Tuesday, June 21, 2016

Exotica and the comforting presence of primitive religion

"No anthropologist, observing a community in which the tenets of religion have taken root, would wish to disabuse his tribe of their sacred rites and stories. It is only those brought up in faith who feel the impulse, on losing it, to ruin the faith of others."
That's Roger Scruton from An Intelligent Person's Guide to Modern Culture. Casanova made more or less the same argument against Voltaire. He believed, and told Voltaire, that rather than abolishing superstition a proper philosopher would have remained silent on the subject. Wittgenstein made similar aruments.

The opposing view, popular since the Enlightenment, is that it is an act of bravery to shed our sacred rites and stories. This idea has been subject to relatively little scrutiny however. In any case, there are no knock-em-down arguments on either side. The best we can do, as Wittgenstein said, is a sort of propaganda in which both sides seek to remind the other of past weaknesses and failures. In this respect, the Enlightenment view is particularly vulnerable as all past attempts to strip the world clear of the dreams of superstition has tended to produce nightmares much as sterilizing a surface tends to prepare it for new and massive bacterial growth.

So let's put aside conclusive arguments for a while return to the album cover we were looking at yesterday.



Here's what it says about that cover in Mondo Exotica by Francesco Adinolfi:
The splendid album cover designed by William George portrayed a couple dancing among "threatening pagan idols."
But are they threatening? A lot would depend on how you looked at it. For millions of Catholics, the image of the crucified Christ is a source of comfort. That's a bit odd when you consider that it shows us a spectacularly cruel form of capital punishment. It's odd to see the torture and brutal murder of the person you place your hope in as comforting. And the Catholic seeing the crucifixion portrayed knows this. They would insist, in fact, that the spectacular cruelty and seeming hopelessness of the situation portrayed is the very point.
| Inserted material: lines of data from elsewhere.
Zhong, R.; Burk, D.H.; Morrison, W.H., 3rd; Ye, Z.H. FRAGILE FIBER3, an Arabidopsis gene encoding a type II inositol polyphosphate 5-phosphatase, is required for secondary wall synthesis and actin organization in fiber cells (2004), Plant Cell, 16, 3242-3259.
Organisms: Arabidopsis thaliana
Protein: IP5P15 (Q84W55) (gene fra3, i.e. FRAGILE FIBER3)
Natural substrates and products: 1-phosphatidyl-1D-myo-inositol 4,5-bisphosphate + H2O -> 1-phosphatidyl-1D-myo-inositol 4-phosphate + phosphate (the enzyme is involved in regulation of 1-phosphatidyl-1D-myo-inositol 4,5-bisphosphate levels in stem); the enzyme is essential in secondary cell wall synthesis in fiber cells and xylem vessels, enzyme deficiency causes a high reduction in secondary cell wall thickness and stem stability due to altered actin organization in fiber cells
Substrates and products: 1-phosphatidyl-1D-myo-inositol 3,4,5-trisphosphate + H2O -> 1-phosphatidyl-1D-myo-inositol 3,4-bisphosphate + phosphate (recombinant enzyme); 1-phosphatidyl-1D-myo-inositol 4,5-bisphosphate + H2O -> 1-phosphatidyl-1D-myo-inositol 4-phosphate + phosphate (preferred substrate of the recombinant enzyme); 1D-myo-inositol 1,4,5-trisphosphate + H2O -> 1D-myo-inositol 1,4-bisphosphate + phosphate (recombinant enzyme); substrate specificity, no activity with 1D-myo-inositol 1,3,4,5-tetrakisphosphate, 1-phosphatidyl-1D-myo-inositol 3,4-bisphosphate, 1-phosphatidyl-1D-myo-inositol 5-phosphate, 1-phosphatidyl-1D-myo-inositol 4-phosphate, and 1-phosphatidyl-1D-myo-inositol 3-phosphate
Metals and ions: Mg2+ (required for activity, maximal activity at 3 mM)
Localisation: cell wall
Source tissue: fiber (high expression of FRA3); stem (inflorescence stems); vascular tissue; xylem
Variants: construction of catalytically inactive fra3 missense mutants with an amino acid substitution in the conserved motif II of the catalytic domain, FRA3 overexpressing transgenic plants do not show a phenotype
Subunits: the enzyme is composed of two domains, an N-terminal WD-repeat domain and a C-terminal catalytic domain
pH optimum: 6.5-7.5
pH range: 5-9
Temperature optimum: 22 °C
Temperature range: 22-37 °C
Cloning: gene fra3, expression pattern, DNA and amino acid sequence determination and analysis, complementation of an enzyme-deficient mutant
Names used: 5PTase; FRA3; cf. EC 3.1.3.56, inositol polyphosphate 5-phosphatase; type II 5PTase; type II inositol polyphosphate 5-phosphatase

Zhong, R.; Ye, Z.H. Molecular and biochemical characterization of three WD-repeat-domain-containing inositol polyphosphate 5-phosphatases in Arabidopsis thaliana (2004), Plant Cell Physiol., 45, 1720-1728.
Organisms: Arabidopsis thaliana
Protein: IP5P14 (Q9SKB7) (gene 5PTase14)
Natural substrates and products: 1-phosphatidyl-1D-myo-inositol 4,5-bisphosphate + H2O -> 1-phosphatidyl-1D-myo-inositol 4-phosphate + phosphate
Substrates and products: 1-phosphatidyl-1D-myo-inositol 3,4,5-trisphosphate + H2O -> 1-phosphatidyl-1D-myo-inositol 3,4-bisphosphate + phosphate; 1-phosphatidyl-1D-myo-inositol 4,5-bisphosphate + H2O -> 1-phosphatidyl-1D-myo-inositol 4-phosphate + phosphate (best substrate); 1D-myo-inositol 1,4,5-trisphosphate + H2O -> 1D-myo-inositol 1,4-bisphosphate + phosphate; substrate specificity, no activity with 1D-myo-inositol 1,3,4,5-tetrakisphosphate, 1-phosphatidyl-1D-myo-inositol 3,4-bisphosphate, 1-phosphatidyl-1D-myo-inositol 5-phosphate, 1-phosphatidyl-1D-myo-inositol 4-phosphate, and 1-phosphatidyl-1D-myo-inositol 3-phosphate
Metals and ions: Mg2+ (required for activity, maximal activity at 3 mM)
KM: kinetics
Source tissue: leaf (very low expression of 5PTase14); expression pattern; root (low expression of 5PTase14); seedling; shoot tip (high expression of 5PTase14); stem (very low expression of 5PTase14)
Subunits: the enzyme contains a WD-repeat domain and a 5PTase catalytic domain, domain organization
Cloning: gene 5PTase14, DNA and amino acid sequence determination and analysis, genetic organization, expression of His-tagged full length enzyme in yeast
Purification: recombinant His-tagged enzyme from yeast by nickel affinity chromatography
Names used: 5PTase; inositol polyphosphate 5-phosphatase; cf. EC 3.1.3.56, inositol polyphosphate 5-phosphatase; type II inositol polyphosphate 5-phosphatase
HIV enters cells by fusion at the cell surface, that results in a productive infection. The envelope (Env) protein of HIV mediates entry. Env is composed of a surface subunit, gp120, and a transmembrane subunit, gp41, which assemble as heterotrimers on the virion surface.The trimeric, surface gp120 protein (SU) on the virion engages CD4 on the host cell, inducing conformational changes that promote binding to select chemokine receptors CCR5 and CXCR4.
The sequential interplay between SU, CD4 and chemokine coreceptors prompts a conformational change in the transmembrane gp41. This coiled coil protein, assembled as a trimer on the virion membrane, springs open to project three peptide fusion domains that 'harpoon' the lipid bilayer of the target cell. A hairpin structure (also referred to as a "coiled coil bundle") is subsequently formed when the extracellular portion of gp41 collapses, and this hairpin formation promotes the fusion of virion and target cell membranes by bringing them into close proximity. Virion and target cell membrane fusion leads to the release of HIV viral cores into the cell interior.
# Leukemia
Organism: Homo sapiens
Source: UniProt tissue, tissue

Members (6):
1. BAG1, BRI3BP, CCAR1, LETMD1, NENF, XRRA1
Caption: Schematic representation of the zonulin mechanism of action. A. Resting state: During the resting state TJ proteins are angeged in both homophilic and heterophilic protein-protein interactions that keep TJ in a competent state (TJ) closed as reflected by the complexity of TJ meshwork shown in the freeze fracture electron microscopy photograph. B. Following zonulin pathway activation: Zonulin transactivates EGFR through PAR2 (1). The protein then activates phospholipase C (2) that hydrolyzes phosphatidyl inositol (PPI) (3) to release inositol 1,4,5-tris hosphate (IP-3) and diacylglycerol (DAG) (4). PKCα is then activated (5), either directly (via DAG) (4) or through the release of intracellular Ca2+ (via IP-3) (4a). Membrane-associated, activated PKCα (6) catalyzes the phosphorylation of target protein(s), including ZO1 and myosin 1C, as well as polymerization of soluble G-actin in F-actin (7). The combination of tight junction protein phosphorylation and actin polymerization causes the rearrangement of the filaments of actin and the subsequent displacement of proteins (including ZO-1) from the junctional complex (8). As a result, intestinal TJ become looser (see freeze fracture electron microscopy). Once the zonulin signaling is over, the TJ resume their baseline steady state.
Paper: Intestinal Permeability and its Regulation by Zonulin: Diagnostic and Therapeutic Implications. Alessio Fasano. Clin Gastroenterol Hepatol. ;10(10):1096-1100. PMC3458511, Figure 1
Pathway figure: The zonulin mechanism of action
(Glc)1 (*)1 (Cer)1
KEGG glycan G10544

## Properties
Composition: (Glc)1 (*)1 (Cer)1

## Comment
Same as: C03956

## Cross-references
GlyTouCan: G25153NG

Something similar is happening with this cover. It's an altogether more commonplace instance and the deliberate use of the pejorative term "idols" above tells us that this is intentional. (We don't know who originally said or wrote "threatening pagan idols" as Adinolfi doesn't tell us where he gets this from or why he puts it in quotes.)
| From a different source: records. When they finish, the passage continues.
Organism: Homo sapiens
Source: DisGeNet, disease

Members (59):
ABCB1, ADRA2A, AKT1, ALB, AUTS2, BDNF, CHD2, CHRM1, CHRM2, CNTNAP2, ERN1, FLNA, FOLR1, FOS, FOSB, GABRB3, GFAP, GPX1, GRIN2A, GRIN2B, GRM1, HCN1, ILK, KCNAB2, KCNH1, KCNQ2, L2HGDH, MEF2C, NPY, NPY2R, OPRD1, OPRM1, P2RX2, P2RX4, PCDH19, POLG, POMC, RAB39B, SCN1A, SCN2A, SCN8A, SELENOW, SLC12A2, SLC12A5, SLC1A1, SLC1A2, SLC1A3, SLC4A10, SPARCL1, STAMBP
STX1B, SYNGAP1, TGFB1, TSC1, TSC2, TXNRD1, UBE3A, VDAC1, VDAC2

Category: Epilepsy
ZNF395: innate immunity interactions
Curated in InnateDB. Organism: Homo sapiens.

ZNF395 interacts with ELAVL1 (physical association; ZNF395 rna). anti bait coimmunoprecipitation, epithelial cell, cervical cancer cell line, PMID 19322201
Regulon: T-box(Ile) regulon
Species: Staphylococcus haemolyticus JCSC1435
Database: RegPrecise 3
Biological process: Amino acid metabolism
Effector: Ile-tRNA
Regulator family: RF00230
Regulog: T-box(Ile) - Staphylococcaceae
Regulator type: RNA regulatory element
Size: 1 genes in 1 operons
Method: comparative genomics reconstruction; positions are relative to the first gene's start codon

Regulated operons:
- ileS. Element: TAAAATAAGTCAGAC... at -218 (score 86.2). Genes: ileS (SH1722): Isoleucyl-tRNA synthetase (EC 6.1.1.5).
2-hydroxyphenazine biosynthesis

4 reactions in ModelSEED biochemistry, ordered through shared intermediates.

1. RXN-9065.c (rxn25342): O2 + H+ + phenazine-1-carboxylic acid + NADH-P-OR-NOP <=> H2O + 1-phenazinecarboxylic acid, 2-hydroxy + NAD-P-OR-NOP
2. RXN-9066.c (rxn25345): H+ + 1-phenazinecarboxylic acid, 2-hydroxy => CO2 + 2-hydroxy-5,10-diazaanthracene
3. RXN-9065.c.metaexp.NADP_NADPH (rxn37404): NADPH + O2 + H+ + phenazine-1-carboxylic acid => H2O + NADP + 1-phenazinecarboxylic acid, 2-hydroxy
4. RXN-9065.c.metaexp.NAD_NADH (rxn37405): NADH + O2 + H+ + phenazine-1-carboxylic acid => H2O + NAD + 1-phenazinecarboxylic acid, 2-hydroxy

Classes: Antibiotic Biosynthesis; Secondary Metabolite Biosynthesis
# Double-stranded RNA-binding protein Staufen homolog 2 (gene STAU2, UniProt Q9NUL3, HMDBP08588, locus 8q21.11)

Organism: Homo sapiens
Location: Nucleus; Nucleus; Cytoplasm; nucleolus; Endoplasmic reticulum
General function: Involved in double-stranded RNA binding
Specific function: RNA-binding protein required for the microtubule- dependent transport of neuronal RNA from the cell body to the dendrite. As protein synthesis occurs within the dendrite, the localization of specific mRNAs to dendrites may be a prerequisite for neurite outgrowth and plasticity at sites distant from the cell body
Domains: dsrm (PF00035)

## Associated metabolites
Guanosine triphosphate

## Gene Ontology
Component: cell part; intracellular
Function: double-stranded rna binding; rna binding; nucleic acid binding; binding

## References
PMID 14702039, PMID 15489334, PMID 18669648, PMID 19690332, PMID 18691976, PMID 19413330, PMID 16964243, PMID 17974005, PMID 18220336, PMID 10585778, PMID 12140260, PMID 19029303
Methionine Metabolism in Shigella dysenteriae Sd197
Subsystem of iSDY_1059, a genome-scale metabolic model of Shigella dysenteriae Sd197. It holds 14 reactions and 13 genes.

1. S-adenosylhomocysteine nucleosidase, EC 3.2.2.9
   S-Adenosyl-L-homocysteine + H2O => Adenine + S-Ribosyl-L-homocysteine  (cytosol)
   Genes: pfs

2. S-ribosylhomocysteine cleavage enzyme, EC 4.4.1.21
   S-Ribosyl-L-homocysteine => 4,5-dihydroxy-2,3-pentanedione + L-Homocysteine  (cytosol)
   Genes: ygaG

3. 4,5-dihydroxy-2,3-pentanedione cyclization (spontaneous)
   4,5-dihydroxy-2,3-pentanedione => (2R,4S)-2-methyl-2,4-dihydroxydihydrofuran-3-one  (cytosol)
   Genes: spontaneous

4. (2R,4S)-2-methyl-2,3,3,4-tetrahydroxytetrahydrofuran synthesis (spontaneous)
   H2O + (2R,4S)-2-methyl-2,4-dihydroxydihydrofuran-3-one => (2R,4S)-2-methyl-2,3,3,4-tetrahydroxytetrahydrofuran  (cytosol)
   Genes: spontaneous

5. 4,5-dihydroxy-2,3-pentanedione cyclization (spontaneous)
   4,5-dihydroxy-2,3-pentanedione => H2O + 4-hydroxy-5-methyl-3(2H)-furanone  (cytosol)
   Genes: spontaneous

6. Methionine synthase, EC 2.1.1.13
   5-Methyltetrahydrofolate + L-Homocysteine => H+ + L-Methionine + 5,6,7,8-Tetrahydrofolate  (cytosol)
   Genes: metH or metE

7. Methionine adenosyltransferase, EC 2.5.1.6
   ATP + H2O + L-Methionine => S-Adenosyl-L-methionine + Phosphate + Diphosphate  (cytosol)
   Genes: metK

8. Methionine oxidation (spontaneous)
   Hydrogen peroxide + L-Methionine => H2O + L-Methionine Sulfoxide  (cytosol)
   Genes: spontaneous

9. L-methionine-S-oxide reductase, EC 1.8.4.14, 1.8.4.13
   L-Methionine Sulfoxide + Reduced thioredoxin => H2O + L-Methionine + Oxidized thioredoxin  (cytosol)
   Genes: (msrA and trxC) or (msrA and trxA)

10. Methionine oxidation 2 (spontaneous)
   Hydrogen peroxide + L-Methionine => H2O + L-methionine-R-sulfoxide  (cytosol)
   Genes: spontaneous

11. L-methionine-R-sulfoxide reductase, EC 1.8.4.14
   L-methionine-R-sulfoxide + Reduced thioredoxin => H2O + L-Methionine + Oxidized thioredoxin  (cytosol)
   Genes: (yeaA and trxC) or (yeaA and trxA)

12. Homoserine O-succinyltransferase, EC 2.3.1.46
   L-Homoserine + Succinyl-CoA => CoA + O-Succinyl-L-homoserine  (cytosol)
   Genes: metA

13. O-succinylhomoserine lyase (L-cysteine), EC 2.5.1.48
   L-Cysteine + O-Succinyl-L-homoserine => L-Cystathionine + H+ + Succinate  (cytosol)
   Genes: metB

14. Cystathionine b-lyase, EC 4.4.1.8
   L-Cystathionine + H2O => L-Homocysteine + Ammonium + Pyruvate  (cytosol)
   Genes: malY or metC

Genes: pfs, malY, metC, metK, metH, metE, msrA, trxC, trxA, yeaA, metA, ygaG, metB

And we can grasp the real point of both the cover art and the music if we take the trouble to notice that the couple isn't dancing. It shows us something rather ambiguous: a man who wants to kiss a woman and a woman who isn't certain whether to refuse or accept his kiss. That's something like dancing and virtually all dancing is a ritualized encounter meant to recall such situations.

What will the woman be agreeing to if she accepts his kiss? Well, sex for starters. Perhaps not full sex that night but some sort of sexual interaction is being proposed. But what exactly? This could lead to some more kissing, hugging and squeezing and then never again. Or it might lead to sex. Or it might lead to love or even marriage.

And it's ambiguous both ways. She only knows that he wants to kiss her. She doesn't know what he hopes it will lead to or, to be a bit more prosaic, what he'll settle for.  She also doesn't know what she really hopes it will lead to or, to be a bit more prosaic, what she'll settle for.

Think of how a woman kisses her husband and then think how the same woman, about to begin an affair, kisses the man she will have that affair with for the first time. She might tell herself that the second kiss is "just about sex" but is that ever true? Conversely, she might give her husband a kiss and think to herself, "this is about love and not sex", but is that ever true?

No matter how you cut it, the possibility of a kiss is never the purely rational interaction that Enlightenment thinkers of all eras want us to believe it is. Something more is going on and, if we see things that way, the pagan idols surrounding the couple make perfect sense. They fit the situation not because they bring a threat with them but because they allow us to recognize a threat that exists in the very situation and which threat it is that makes the whole thing so enchanting.

To return to Scruton:
The sexual revolution of modern times has disenchanted the sexual act. Sex has been finally removed from the sacred realm: it has become 'my' affair, in which 'we' no longer show an interest. This de-consecration of the reproductive process is the leading fact of modern culture.
Scruton, however, is guilty of the very thing he accuses the sexual revolution of doing. We see this in his use of the term "the reproductive process". Is there anything more disenchanting that a process? Imagine the couple above thinking to themselves, "I'm engaged in the reproductive process?" As Wittgenstein once said, the parsons are equal partners with the philosophers in doing the "infinite harm" that Enlightenment disenchantment has caused.

Since I must stop somewhere, I'll simply note that Exotica and Tiki culture were an act of rebellion more profound than the rock and roll that followed. What we see here is a movement not to re-enchant the word, for the world can not be disenchanted. Rather, it's a movement to recognize the primitive enchantment that never goes away. It matters little what the original context those "pagan idols" were taken from, nor does it matter who has an authentic right to invoke them. All that matters is what anyone can see in that picture if they are open to it.